Data for review:
# structural constituent of synapse-associated extracellular matrix

Organism: Homo sapiens
Source: Gene Ontology annotations
Aspect: molecular function
Evidence codes: IEA electronic annotation; ISS sequence or structural similarity

The action of a molecule that contributes to the structural integrity of the extracellular matrix of the perisynaptic space (the extracellular space adjacent to the synapse) and the synaptic cleft.

Genes annotated directly (2):
- HAPLN4 (hyaluronan and proteoglycan link protein 4): enables, ISS; IEA
- LAMB2 (laminin subunit beta 2): enables, IEA

Identifier: GO:0150043
Synonyms: extra-synaptic extracellular matrix structural constituent; structural constituent of extra-synaptic extracellular matrix; synapse-associated extracellular matrix structural constituent
Parent terms: is a extracellular matrix structural constituent
Organism: Homo sapiens
Source: Enrichr library Orphanet Augmented 2021
Set type: genes associated with a disease
Resource: http://www.orphadata.org/

Genes (101):
ABL1, ACLY, ADISSP, AMH, AURKB, BCL2L12, C8orf58, CARM1, CBX2, CDC20, CDCA5, CDH24, CDK4, CHST14, COLGALT1, CUEDC1, DBN1, DVL2, EIF4EBP1, ERCC2, FAM171A2, FBN2, FBXL19, FGD1, FIBCD1,
FJX1, FLNA, FOXD1, FSCN1, FSTL3, FZD2, FZD7, G6PD, GALNT2, GGN, GLIS2, GPSM1, GRIN2D, H2AX, HMGA1, HOMER3, IER5L, INPPL1, KIF7, KIFC1, KLHL17, LLGL1, LMNB2, LOXL2, LRFN4,
MAPK7, MARVELD1, MEX3D, MRC2, NACC1, NAT14, NRM, NT5DC2, P3H4, PDLIM7, PIMREG, PKMYT1, PLCB3, PLK1, PLOD1, POC1A, POLD1, PPP1R14B, PSRC1, RECQL4, SAC3D1, SCARF2, SERPINH1, SH3GL1, SIX5,
SLC1A5, SLC39A1, SLC4A2, SLC52A2, SOX12, SPINDOC, SYDE1, TCF3, TEAD2, TEDC2, TK1, TNFRSF12A, TRAF7, TRIM28, TRIP6, TSPAN4, TTYH3, TUBB, TUBB6, UBE2S, UBTD1, VAT1, XXYLT1, YKT6, ZBTB12,
ZNF579

Gene set: Autosomal dominant omodysplasia ORPHA:93328
Organism: Homo sapiens
Source: DisGeNET, all sources
Class: Neoplastic Process

Score 0.3 or more (2):
GNAI2 FOXL2

Score below 0.1, mostly text-mined (21):
- TP53 (tumor protein p53)
- CYP2B6 (cytochrome P450 family 2 subfamily B member 6)
- ERBB2 (erb-b2 receptor tyrosine kinase 2)
- LOC110806263
- FAS (Fas cell surface death receptor)
- BCL2 (BCL2 apoptosis regulator)
- BMP2 (bone morphogenetic protein 2)
- CASP8 (caspase 8)
- CD34 (CD34 molecule)
- CTNNB1 (catenin beta 1)
- CYP19A1 (cytochrome P450 family 19 subfamily A member 1)
- EGFR (epidermal growth factor receptor)
- FHL2 (four and a half LIM domains 2)
- MTOR (mechanistic target of rapamycin kinase)
- GATA4 (GATA binding protein 4)
- KRAS (KRas proto-oncogene, GTPase)
- PCNA (proliferating cell nuclear antigen)
- VCP (valosin containing protein)
- FST (follistatin)
- IGHV1-12 (immunoglobulin heavy variable 1-12 (pseudogene))
- INTS13 (integrator complex subunit 13)

Disease: Ovarian Granulosa Cell Tumor
UMLS: C1370419
NPTXR, CALU, METTL14-DT, CHD8, EXTL3, ENSG00000280035, ATP1A1-AS1, CYRIB, TM9SF2, ORC6, ZNF324, EGR1, SPATA20, KDM3B, OBI1, MRPS31P1, PHOSPHO2, AC013731.1, LOC124906209, AL049780.2, ENSG00000265008, AC112236.2, MOB1B, CRELD2, PPP4R3A,
DHRS1, ENSG00000230832, TARS2, ANXA6, SFRP2, ELMO3, AC012676.3, CTDP1-DT, H2AC6, RPL13P12, RTN4R, H2BC12, TMEM167B-DT, TNFRSF12A, ENSG00000272967, ENSG00000272525, ENSG00000272617, PRKCB, BAIAP2L1, KCNIP2-AS1, CSTPP1, MIR6775, ENSG00000269153, SLC25A23, PTPN4,
ENSG00000226510, ENSG00000259467, ENSG00000277502, SOAT2, LYPLA2, LYNX1, AK9, TOMM40L, ENSG00000280444, LOC101927702, TLCD3A, ELF1, AC137590.2, ENSG00000267113, PGBD1, ENSG00000232559, TAF9, MIR4716, RRP9, PCMT1, SIL1, LIPG, PAPOLA, PIGU, MAFK,
CRELD1, ENSG00000258982, PCNP, FBXO7, AQP7, U2AF2, TDP2, PUM3, PXT1, ENSG00000259929, ENSG00000229167, LRRC41, ZWILCH, ZNF792, IGLV3-19, ENSG00000227036, CDK5RAP3, ENSG00000213036, SPIN4, AD000671.3, SNORD115-27, VLDLR-AS1, LOC101927572, DIP2C-AS1, CDYL2,
XPR1, RHPN1, EEIG2, PI4KAP1, OGFOD2, ENSG00000167459, ENSG00000234535, HOXD13, PRDM9, AL031848.2, LOC105374328, ECEL1P2, PIGC, INAFM1, IKBKE, ENSG00000277013, ENSG00000254427, CTXND1, SNORA7A, AC243829.1, HMGN3-AS1, AL137798.1, ENSG00000196741, WRAP53, ZNF570,
GRIA2, PRDM10, SYTL3, TOR2A, LOC105375303, GGPS1, RAPGEF2, TMEM130, AL121987.1, IFNAR1, ZNF284, ENSG00000232504, SLC9A6, NMT2, ENSG00000229970, MAGEB1, DSTN, ANKRD52, OGFOD3, NQO2, PPP2R5B, HOXA-AS3, AL358933.1, SUV39H1, ENSG00000283233,
DEPDC4, SNORA9, CCDC91, ENSG00000226355, AC021678.2, BAG1, ENSG00000233547, SIDT2, NETO2, FST, UBA3, ANXA2R-AS1, PALLD, UHRF2, ENSG00000235316, ENSG00000251604, PDCD6IP, TMEM200B, MRFAP1, BSN, HPSE, CHCHD10, ENSG00000232445, FXYD3, SLC39A6,
CPT2, SEPTIN8, CEP250, COL22A1, RFPL2, LCE3A, CISH, ENAH, JPH4, TPM1, SYMPK, CHST13, TMEM52, FAM181B, DRD4, EFEMP2, SPINT1, ENSG00000198948, SMARCA2, NMRAL1, SLC22A4, DRC4, ENSG00000238123, GLI3, SLC30A9,
ID1, RBM14, HAUS1, ENSG00000152926, FLJ13224, ENSG00000225675, CFAP251, GART, SRP14-DT, PTRH2, LINC01148, DEMA1, LINC01572, STX16-NPEPL1, FAM89A, MIR4695, BLVRA, TENT5A, ZFP90, PLRG1, LOC105370941, AC112220.2, ZNF286A, TRIM59, ACTR3,
ENSG00000272081, UBE2FP3, DDX52, SHISAL2A, ICAM1, LCN8, MAN2A1, INSR, NECAB2, RFXANK, HIRIP3, TANK, TMPRSS6, MIIP, ENSG00000151327, AC009336.2, PDIA4, IL17C, NAPEPLD, NKAPD1, EPHX1, PDLIM5, SLC4A2, ZZZ3, RN7SKP175,
IDI2-AS1, SLC2A6, PIN1, RCC2, AL354811.1, CD37, STT3B, DNAI4, OLFML2A, TFB1M, NAGS, JRK, EXT2, RPL10, ENSG00000269054, EIF3I, ENSG00000203804, FZD5, DCAF15, ENSG00000275646, FAM186A, CYP2U1-AS1, AC012313.9, GOLGA1, HPF1,
ANXA3, GLRA1, ENSG00000272384, HNRNPA2B1, ANKS1A, ENSG00000245322, ENSG00000272994, ENSG00000260806, AL512380.2, DIAPH3, MINK1, RP9P, LOC124904965, AC004854.2, KATNBL1, ATPAF1, TNFRSF8, MLH1, PPM1K-DT, SCAMP4, SH3GL1, PLCXD2, FANCI, CDKAL1, LRCH1,
GTF2IP12, OTULIN, CXorf38, PFKM, AC097532.2, ENSG00000263307, ALAD, SEPTIN7P6, ZNF529, SLCO2B1, SPC24, SLC23A2, ARHGAP6, AC003982.1, DDX46, LGALS1, ENSG00000262099, TTC6, IFI35, ARHGAP32, ENSG00000261067, NOXA1, MIR6763, DNAJC22, CFL1,
TMEM220, MRPL30, MEF2D, MUC1, ENSG00000218676, KRTAP5-5, DOC2A, SLC1A3, AC233280.1, LRRC49, ACVR1, POLR1F, MLEC, MSTO1, SCOC, ENSG00000244036, PRR7, EREG, ARMC2, SNORD46, ATP8A1, ENSG00000215878, TGIF2-RAB5IF, ARHGAP23, CRB2,
UNC119B, RAPGEF4, RPL35A, HAUS5-DT, SLC30A6, EHBP1, ST20-MTHFS, PARD6G-AS1, REDIC1, GABARAP, AC108488.1, RNF122, RAB35-AS1, ENSG00000267191, JAK2, STK11IP, RPL37, GRIFIN, TRIB3, SETMAR, NLK, WDFY2, UQCR11, ELP2, EPM2A,
KRTAP5-AS1, NKX2-1, MX2, MOCOS, ABTB3, STPG3-AS1, CASP6, ENSG00000265460, CFAP52, CCDC14, ARHGEF17, LRRC9, USP44, AC012456.2, ZNF662, COG5, WDR1, XRCC4, CD300A, NPC1, CCR7, TFCP2L1, RELT, POU3F2, PABPN1L,
TLCD4, AL158152.2, PCGF3, FGFR3, JAK1, ELF2, BHMT2, MIS12, RNF8, AC021242.3, PYROXD2, MAMDC4, LOC105374796, GSKIP, CASR, SLC31A2, TINAGL1, ENSG00000228323, JPH2, CUX2, CCNJ, MICU3, DENND1B, ATP6V1E1, COPS8,
LCN12, ENSG00000235361, RN7SL832P, BHLHE40, ENSG00000280893, LMNTD2-AS1, MGRN1, MIR153-1, METTL8, AC008115.1, RCN3, SYT3, QTMAN, PAX6, LINC01231, LIG4, ABHD12, GOLGA2, NINL, CHRNA2, CCDC22, ZNF497, TMEM221, MLF2, FBN2,
SLC25A46, SLC2A4, CEP44, ENSG00000281548, PLCB2, TSPAN10, ANKRD9, TMEM243, GADD45B, H4C13, PDGFC, EFCAB14, KHDRBS2, ATL1, GPLD1, P3H3, CCT6P3, RPE, HTD2, PPM1J, KLF14, PCBP1-AS1, CACFD1, HBQ1, ENSG00000235944,
ATRNL1, SNORD42B, ZIM2, ZNF597, AC132872.3, ZNF155, NHLRC1, AC008825.1, TRMT13, RPL23AP28, AL449423.1, GNB4, CYSTM1, UNC80, CAPN1, PFDN5, AC002456.1, ENSG00000241946, MCF2L2, AC008543.5, ORAI3, BRI3BP, LOC105377134, ZBED8L, USP16,
TRADD, SUPT16H, FIS1, INTS13, CCNB1IP1, ALDH1A2, PACSIN3, LINC02356, TMEM26-AS1, LINC01849, ERCC3, UCKL1, TTLL7, EPS15L1, AC005277.1, FCHSD2, AC010320.1, ESD, EDARADD, C1orf56, ATP13A3, EMILIN3, MADCAM1, TMEM225B, ENSG00000148362,
LINC01962, CCDC9, ENSG00000267676, FAM174A-DT, TNPO2, PTAR1, AC022784.3, ENSG00000267751, CLTC, SLC66A1, SSPOP, SPPL2A, TMEM131, CPSF1, VIRMA, SPTLC2, PLA2G6, RALGAPA1P1, ATRAID, MGAT1, ENSG00000213332, GLIPR2, TIGD4, KATNAL1, PCLAF,
CHST6, B3GNT2, ENSG00000214999, LYPLA1, ENSG00000228015, AC008906.2, SEMA7A, NUDT8, ACER3, PDHA1, SULF2, UBXN4, MIR1250, FAM237B, PFKP, FER, MAPK1, EDA2R, RAB19, NUP50-DT, AC104662.2, ENSG00000264813, EPHA1, ENSG00000213232, RBM27-POU4F3,
RPL21P5, SUGP2, ENSG00000176700, ZC3H13, KCNJ2-AS1, BCL2L13, CALB1, GAS2L1, R3HDM4, GXYLT1, MOGS, ZNF703, ENSG00000283229, ENSG00000262294, ETV2, AC134508.1, BRMS1, NUFIP1, HMGN5, CIDECP1, ZNF841, PGAP4, SCTR-AS1, ELL, SAP18,
AC022098.4, DDX6, AVP, NR2F6, PHLDA3, ENSG00000273249, UBE2A, DFFA, HSPA2-AS1, LRRC7, RAB26, ENSG00000237021, YJU2B, ENSG00000266923, B4GALT5, ERCC5, NME6, CRTC3-AS1, CRTAP, UBE2I, SLC5A6, OBSL1, DTNB, ENSG00000267658, C2CD2,
SHROOM1, AC133552.5, SMG5, DPY19L1, ATP5IF1, DISP2, DMC1, ITPRID2, SMG9, DUX4L34, YKT6, AC084809.1, ENSG00000256646, CENPE, NSUN6, SERINC4, FREY1, ALX4, MED4, UBAP2, MAP3K13, CDH13-AS2, CDC45, OCIAD1, BRD3,
H3C8, MIR338, ZNF43, GPRIN2, STK4-DT, CYTH1, NR2F2-AS1, PLOD3, PRDM10-DT, NRDE2, JMJD6, ENSG00000276538, DNAJB13, AL592166.1, OCRL, SPON2, DPH7, HES4, DHX34, PAQR9, GMPR, DPH6-DT, DLL1, HOOK3, ZBBX,
MET, CHST15, ZNF710-AS1, ADCYAP1, TFB2M, ENSG00000278013, POMC, NDUFB10, KIFBP, MIR4515, VAC14, G0S2, AXDND1, UBQLN4, GPD1L, POLD3, GNAS-AS1, SNORA50C, ARVCF, ENSG00000273184, ENSG00000234627, MIR5008, GUF1, TFAP2E-AS1, LRRC47,
CATSPERD, FBXO28, RIOK2, AC011461.1, CYP2R1, EDC4, KRT8, TBC1D16, ANKAR, SGSM2, FLAD1, NOC2LP1, CLINT1, CNTNAP5, KICS2, SPRYD7, MISP3, SOX9, APEX2, GSTP1, HYAL1, CCDC32, MRPL9, PFN4, AC004528.2,
ENSG00000283549, ENSG00000256902, ENSG00000261832, ZNF57, AC006450.2, ADCK1, RNASEH2C, GTF2B, MSL3, AC008763.1, WSCD2, RGS12, LDLRAD1, ENSG00000230695, MTMR9LP, GALNT2, TBP, MED28-DT, ZBTB7C, MAN1B1-DT, PRAG1, ENSG00000257718, RNFT1, RARA-AS1, TCF12,
NOL10, ENSG00000230299, ENSG00000273155, CRY2, ZNF582-DT, FPGS, ZNF8-ERVK3-1, AC104187.1, B4GALT4, TSLIG2, ARHGEF11, AL110504.1, TBCD, SENP8, EGFL8, DOP1B, TMEM59, PWWP3A, SLX9, HMMR, FGFR4, TMEM107, GRAMD2B, ZNF44, DHX35,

Exercise details:
Above this task is a listing. Restate, word for word and with nothing added, the lines from the one with "- CYP2B6 (cytochrome" through the one with "- MTOR (mechanistic".

Your solution:
- CYP2B6 (cytochrome P450 family 2 subfamily B member 6)
- ERBB2 (erb-b2 receptor tyrosine kinase 2)
- LOC110806263
- FAS (Fas cell surface death receptor)
- BCL2 (BCL2 apoptosis regulator)
- BMP2 (bone morphogenetic protein 2)
- CASP8 (caspase 8)
- CD34 (CD34 molecule)
- CTNNB1 (catenin beta 1)
- CYP19A1 (cytochrome P450 family 19 subfamily A member 1)
- EGFR (epidermal growth factor receptor)
- FHL2 (four and a half LIM domains 2)
- MTOR (mechanistic target of rapamycin kinase)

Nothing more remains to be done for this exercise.